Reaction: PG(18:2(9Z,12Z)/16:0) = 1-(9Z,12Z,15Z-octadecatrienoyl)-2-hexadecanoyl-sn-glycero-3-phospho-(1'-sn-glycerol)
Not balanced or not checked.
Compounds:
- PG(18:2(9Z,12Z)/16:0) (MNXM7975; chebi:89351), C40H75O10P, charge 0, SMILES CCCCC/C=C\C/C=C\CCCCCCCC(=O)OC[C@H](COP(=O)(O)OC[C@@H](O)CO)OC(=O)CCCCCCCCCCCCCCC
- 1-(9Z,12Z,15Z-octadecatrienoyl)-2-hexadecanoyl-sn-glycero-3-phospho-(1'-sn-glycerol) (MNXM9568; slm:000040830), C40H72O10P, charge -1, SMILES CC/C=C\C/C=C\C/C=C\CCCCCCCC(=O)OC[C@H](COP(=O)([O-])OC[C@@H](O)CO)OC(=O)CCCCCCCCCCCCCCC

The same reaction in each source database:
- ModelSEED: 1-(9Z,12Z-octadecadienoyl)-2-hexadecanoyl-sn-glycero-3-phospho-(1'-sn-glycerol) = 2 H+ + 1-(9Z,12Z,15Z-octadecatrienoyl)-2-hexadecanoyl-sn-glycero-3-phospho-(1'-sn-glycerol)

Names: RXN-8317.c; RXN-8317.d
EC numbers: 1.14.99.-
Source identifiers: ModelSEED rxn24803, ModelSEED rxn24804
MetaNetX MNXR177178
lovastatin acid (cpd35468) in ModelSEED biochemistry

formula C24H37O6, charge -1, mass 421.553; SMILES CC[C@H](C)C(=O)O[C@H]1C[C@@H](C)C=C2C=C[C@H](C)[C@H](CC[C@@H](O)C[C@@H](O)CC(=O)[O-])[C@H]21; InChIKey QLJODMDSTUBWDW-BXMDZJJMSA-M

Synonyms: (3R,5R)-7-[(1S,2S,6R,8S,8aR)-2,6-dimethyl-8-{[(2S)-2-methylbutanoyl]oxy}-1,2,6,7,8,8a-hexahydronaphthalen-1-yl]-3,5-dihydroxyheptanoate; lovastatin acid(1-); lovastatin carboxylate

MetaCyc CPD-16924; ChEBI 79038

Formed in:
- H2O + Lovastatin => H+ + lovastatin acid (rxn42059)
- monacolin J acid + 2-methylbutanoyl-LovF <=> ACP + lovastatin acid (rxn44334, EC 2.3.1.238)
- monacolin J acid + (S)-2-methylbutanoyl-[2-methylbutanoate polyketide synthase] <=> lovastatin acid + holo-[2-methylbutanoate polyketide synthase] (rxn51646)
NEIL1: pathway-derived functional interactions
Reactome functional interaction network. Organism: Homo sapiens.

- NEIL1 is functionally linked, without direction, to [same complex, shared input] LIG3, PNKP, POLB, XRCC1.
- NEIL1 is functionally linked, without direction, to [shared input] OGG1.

= = = = = = =

▸ HOW TO COMPLETE THIS TASK: Starting at the line with "Names: RXN-8317.c; RXN-8317.d" and ending at the line with "NEIL1: pathway-derived functional", print each line of the listing above exactly, with no other lines.

▸ RESPONSE TO THE EXERCISE:
Names: RXN-8317.c; RXN-8317.d
EC numbers: 1.14.99.-
Source identifiers: ModelSEED rxn24803, ModelSEED rxn24804
MetaNetX MNXR177178
lovastatin acid (cpd35468) in ModelSEED biochemistry

formula C24H37O6, charge -1, mass 421.553; SMILES CC[C@H](C)C(=O)O[C@H]1C[C@@H](C)C=C2C=C[C@H](C)[C@H](CC[C@@H](O)C[C@@H](O)CC(=O)[O-])[C@H]21; InChIKey QLJODMDSTUBWDW-BXMDZJJMSA-M

Synonyms: (3R,5R)-7-[(1S,2S,6R,8S,8aR)-2,6-dimethyl-8-{[(2S)-2-methylbutanoyl]oxy}-1,2,6,7,8,8a-hexahydronaphthalen-1-yl]-3,5-dihydroxyheptanoate; lovastatin acid(1-); lovastatin carboxylate

MetaCyc CPD-16924; ChEBI 79038

Formed in:
- H2O + Lovastatin => H+ + lovastatin acid (rxn42059)
- monacolin J acid + 2-methylbutanoyl-LovF <=> ACP + lovastatin acid (rxn44334, EC 2.3.1.238)
- monacolin J acid + (S)-2-methylbutanoyl-[2-methylbutanoate polyketide synthase] <=> lovastatin acid + holo-[2-methylbutanoate polyketide synthase] (rxn51646)
NEIL1: pathway-derived functional interactions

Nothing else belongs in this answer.